• LISTED ENTRIES:
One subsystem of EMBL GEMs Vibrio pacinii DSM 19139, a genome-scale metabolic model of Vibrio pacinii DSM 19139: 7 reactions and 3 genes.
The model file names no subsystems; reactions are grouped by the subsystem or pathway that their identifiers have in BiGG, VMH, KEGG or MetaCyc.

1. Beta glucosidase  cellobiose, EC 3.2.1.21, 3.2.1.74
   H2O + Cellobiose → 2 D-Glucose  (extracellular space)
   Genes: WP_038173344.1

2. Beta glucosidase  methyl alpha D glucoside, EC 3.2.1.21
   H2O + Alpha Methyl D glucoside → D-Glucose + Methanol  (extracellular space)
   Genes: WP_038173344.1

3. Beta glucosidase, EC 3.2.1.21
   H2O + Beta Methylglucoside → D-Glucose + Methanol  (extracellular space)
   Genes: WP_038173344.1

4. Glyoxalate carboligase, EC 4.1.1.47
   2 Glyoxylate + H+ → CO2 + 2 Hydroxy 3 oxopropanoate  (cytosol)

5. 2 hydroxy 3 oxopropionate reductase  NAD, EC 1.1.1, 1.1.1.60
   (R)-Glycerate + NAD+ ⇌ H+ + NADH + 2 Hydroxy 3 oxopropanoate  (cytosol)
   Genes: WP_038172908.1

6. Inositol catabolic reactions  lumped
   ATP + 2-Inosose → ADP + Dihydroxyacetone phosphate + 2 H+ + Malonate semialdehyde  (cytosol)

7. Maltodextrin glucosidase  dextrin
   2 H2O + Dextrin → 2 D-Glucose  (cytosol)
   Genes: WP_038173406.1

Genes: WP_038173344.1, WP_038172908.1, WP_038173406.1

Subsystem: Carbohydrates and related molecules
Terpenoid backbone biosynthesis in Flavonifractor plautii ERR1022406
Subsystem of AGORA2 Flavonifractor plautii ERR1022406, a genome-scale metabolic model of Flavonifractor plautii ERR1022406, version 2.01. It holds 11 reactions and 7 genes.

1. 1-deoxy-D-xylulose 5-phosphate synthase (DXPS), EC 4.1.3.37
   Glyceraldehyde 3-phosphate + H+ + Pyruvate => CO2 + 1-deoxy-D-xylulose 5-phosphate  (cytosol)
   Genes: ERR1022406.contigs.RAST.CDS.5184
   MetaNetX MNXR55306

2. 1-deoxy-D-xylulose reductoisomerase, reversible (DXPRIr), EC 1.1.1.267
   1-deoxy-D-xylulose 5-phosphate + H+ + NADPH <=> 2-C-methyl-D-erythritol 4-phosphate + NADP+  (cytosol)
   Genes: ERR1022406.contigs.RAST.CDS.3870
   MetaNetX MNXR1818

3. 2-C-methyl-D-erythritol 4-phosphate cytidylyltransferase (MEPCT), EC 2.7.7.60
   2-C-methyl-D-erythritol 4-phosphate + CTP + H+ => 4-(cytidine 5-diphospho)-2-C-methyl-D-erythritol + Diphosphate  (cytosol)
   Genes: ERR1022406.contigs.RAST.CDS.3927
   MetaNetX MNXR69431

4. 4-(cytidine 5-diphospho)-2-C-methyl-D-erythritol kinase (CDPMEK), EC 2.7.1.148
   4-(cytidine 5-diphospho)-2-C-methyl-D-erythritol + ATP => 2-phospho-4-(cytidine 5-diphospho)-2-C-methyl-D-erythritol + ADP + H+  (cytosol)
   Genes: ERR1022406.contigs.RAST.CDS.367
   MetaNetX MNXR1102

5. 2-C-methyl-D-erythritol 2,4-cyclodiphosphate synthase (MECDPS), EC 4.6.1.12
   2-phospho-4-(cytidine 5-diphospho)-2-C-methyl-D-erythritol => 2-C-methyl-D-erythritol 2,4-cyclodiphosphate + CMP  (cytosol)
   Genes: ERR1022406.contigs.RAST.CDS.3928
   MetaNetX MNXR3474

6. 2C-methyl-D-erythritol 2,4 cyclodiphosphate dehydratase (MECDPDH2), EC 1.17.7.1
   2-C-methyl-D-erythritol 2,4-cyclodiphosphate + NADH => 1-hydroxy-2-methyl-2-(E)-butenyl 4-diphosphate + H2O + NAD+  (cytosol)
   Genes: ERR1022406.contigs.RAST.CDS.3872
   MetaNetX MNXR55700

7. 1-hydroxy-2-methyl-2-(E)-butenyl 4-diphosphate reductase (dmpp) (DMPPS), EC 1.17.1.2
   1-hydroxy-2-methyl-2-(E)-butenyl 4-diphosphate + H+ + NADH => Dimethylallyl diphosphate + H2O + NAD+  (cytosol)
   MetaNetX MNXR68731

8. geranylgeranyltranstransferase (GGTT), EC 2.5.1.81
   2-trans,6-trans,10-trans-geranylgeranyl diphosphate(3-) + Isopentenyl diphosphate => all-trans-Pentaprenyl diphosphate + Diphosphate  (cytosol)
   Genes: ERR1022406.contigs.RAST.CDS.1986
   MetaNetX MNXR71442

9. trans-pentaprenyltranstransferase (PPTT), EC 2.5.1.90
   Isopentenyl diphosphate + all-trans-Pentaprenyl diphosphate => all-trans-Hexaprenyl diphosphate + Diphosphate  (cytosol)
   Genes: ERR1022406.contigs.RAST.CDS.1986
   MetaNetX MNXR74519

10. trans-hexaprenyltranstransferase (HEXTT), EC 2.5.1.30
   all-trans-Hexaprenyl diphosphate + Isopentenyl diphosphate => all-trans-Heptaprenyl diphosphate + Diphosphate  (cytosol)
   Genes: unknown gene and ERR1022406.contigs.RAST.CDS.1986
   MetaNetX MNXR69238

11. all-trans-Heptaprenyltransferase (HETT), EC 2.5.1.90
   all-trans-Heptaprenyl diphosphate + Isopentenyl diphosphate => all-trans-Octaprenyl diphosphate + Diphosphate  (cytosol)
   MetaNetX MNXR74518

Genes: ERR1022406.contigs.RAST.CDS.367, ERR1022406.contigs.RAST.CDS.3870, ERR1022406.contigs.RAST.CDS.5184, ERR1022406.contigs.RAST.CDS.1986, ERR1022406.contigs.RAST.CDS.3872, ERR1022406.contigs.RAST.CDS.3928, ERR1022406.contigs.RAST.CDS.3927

• YOUR ASSIGNMENT: Above are the records; from them, give again exactly the lines from the one containing "2. Beta glucosidase" to the one containing "2 Glyoxylate +", both lines included, and nothing more.

• OUTPUT:
2. Beta glucosidase  methyl alpha D glucoside, EC 3.2.1.21
   H2O + Alpha Methyl D glucoside → D-Glucose + Methanol  (extracellular space)
   Genes: WP_038173344.1

3. Beta glucosidase, EC 3.2.1.21
   H2O + Beta Methylglucoside → D-Glucose + Methanol  (extracellular space)
   Genes: WP_038173344.1

4. Glyoxalate carboligase, EC 4.1.1.47
   2 Glyoxylate + H+ → CO2 + 2 Hydroxy 3 oxopropanoate  (cytosol)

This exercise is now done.